Я ответил: "Вы ставите меня в невыгодное положение, сэр. О, поверьте, я никогда не решился бы сравнить своих гостеприимных хозяев с животными, с «богопроклятыми» дикарями, но поверьте мне, в своем продолжительном путешествии по Африке я не встречал таких – «богопроклятых», так же, как и не встречал людей, которые не были бы животными. Я сомневаюсь, что подобные существа встречаются даже в племенах, наиболее рьяно исповедующих язычество. Я знаю только черных, проклятых белыми людьми, но никак не Богом. Возможно, вы их имеете в виду? О, тогда я согласен с вами. Жизнь африканцев несравнима с нашей в той же степени, как моя жизнь с вашей – в особенности, если вы, в отличие от меня, не считаете себя животным".

Самые радостные моменты во время нашей продолжительной поездки по Африке были те, когда после дискуссий или посещений больницу нас появлялась возможность посидеть с коллегами за чашечкой чая или бокалом вина, ведя неспешный разговор.

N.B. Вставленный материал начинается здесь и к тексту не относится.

Relations of Homo sapiens ANKIB1 in Comparative Toxicogenomics Database, through Pathway Commons
Gene-to-gene relations here were derived automatically, often by joining two papers through a shared chemical. They need not mean that one gene acts on the other.

ANKIB1 has its state changed by AQP7 [PMID 11972053, 32406909]; AQP9 [PMID 11972053, 19341753, 32406909]; AS3MT [PMID 28537708, 32406909]; CTSL [PMID 23968587, 32406909]; GSTO1 [PMID 16930657, 32406909]; PNP [PMID 12928150, 19248796, 32406909]; SLCO1B1 [PMID 16479312, 32406909].
ANKIB1 is affected by (-)-epigallocatechin 3-gallate [PMID 22079256]; 17beta-estradiol [PMID 19167446]; Arsenic Trioxide [PMID 20458559]; CGP 52608 [PMID 28238834]; FR900359 [PMID 37730182]; N(alpha)-methyl-L-tryptophan [PMID 31054353]; all-trans-retinoic acid [PMID 23724009]; aristolochic acid A [PMID 33212167]; arsenite(3-) [PMID 32406909]; benzo[a]pyrene diol epoxide I [PMID 19150397]; bicalutamide [PMID 16631469]; bisphenol A [PMID 29275510, 33221593]; caffeine [PMID 35688186]; copper(II) sulfate [PMID 19549813]; coumarin [PMID 35688186]; crocidolite asbestos [PMID 29523930]; cyclosporin A [PMID 20106945]; doxorubicin [PMID 29803840]; endosulfan [PMID 26615145]; hydralazine [PMID 17183730]; paracetamol [PMID 21420995]; potassium chromate [PMID 22079256]; temozolomide [PMID 31758290]; valproic acid [PMID 17183730].
ANKIB1 is in a complex with G3BP1; RORA.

В наших спорах не было грубости, не было насмешек, мы обсуждали взаимоинтересующие проблемы, возражая или соглашаясь. У меня до сих пор в памяти эти беседы, давшие нам возможность обменяться мнениями, выразить свои идеи.

Я думаю, любой английский врач, если ему доведется побывать в Америке, будет потрясен роскошью и великолепием современных больниц. Больше всего меня поразило то, как много заботы и внимания уделяют тут каждому пациенту, стараясь обеспечить ему наибольший комфорт пребывания в больнице. Обеспечение питанием, можно без преувеличения сказать, было там на уровне гостиниц первого класса. У меня возникло сложное чувство, меня охватил стыд за наши английские больницы и одновременно не мог не пожалеть своих соотечественников, у которых было достаточно денег, чтобы возвести вот такие же прекрасные здания с таким же великолепным оснащением.

Но с другой стороны, я заметил, что английские женщины более приспособлены к жизни, чем американки, в особенности в отношении родов. В одном роддоме меня привели в комнату на двадцать коек, названную палатой для выздоравливающих. Там находились женщины, уже родившие детей, которые приходили в себя после медицинского вмешательства. При палате был многочисленный обслуживающий персонал, заботящийся об этих женщинах. Мне показалось неестественным наличие такого количества медсестер. Я поинтересовался, от чего же такого страшного приходят в себя эти женщины? Была ли необходимость в таком количестве помощников? На мой взгляд, конечно же, нет. В других странах окружают такой опекой только в крайне редких сложных случаях.

Я заметил, что над каждой кроватью был кран для подачи кислорода, этот газ был доступен для каждой женщины – ну, как газ для ее домашней плиты. Меня подвели к стенду, на котором стояли резервуары с кровью с учетом групп всех пациенток. Я был очень удивлен, услышав цифру проведенных переливаний крови. Я знаю, что вопрос: переливать или не переливать кровь в большей степени зависит от традиций в роддомах и от мнения конкретных клинических ассистентов при родах.

Затем мы направились в специальную палату для новорожденных. Младенцы после родов немедленно помещались на час в кислородную камеру, вне зависимости от того, проводилось ли при родах медицинское вмешательство или нет. Благодаря администрации больницы первый свой час вне утробы матери абсолютно здоровые младенцы должны были проводить в кислородных ящиках. Им не позволялось находиться в надежных руках матери, рядом с ее теплым телом. Они помещались в неестественную атмосферу (40 % кислорода, 75–80 градусов по Фаренгейту, приблизительно 70 % влажности). Можно представить, какой это было психологической поддержкой при вступлении в новую жизнь! Я поинтересовался, почему в этом роддоме считают, что лежать под колпаком в атмосфере, содержащей более высокий процент кислорода, для младенца полезнее, чем находиться в руках матери – в тепле и уюте? Неужели это считается более естественным продолжением жизни в утробе?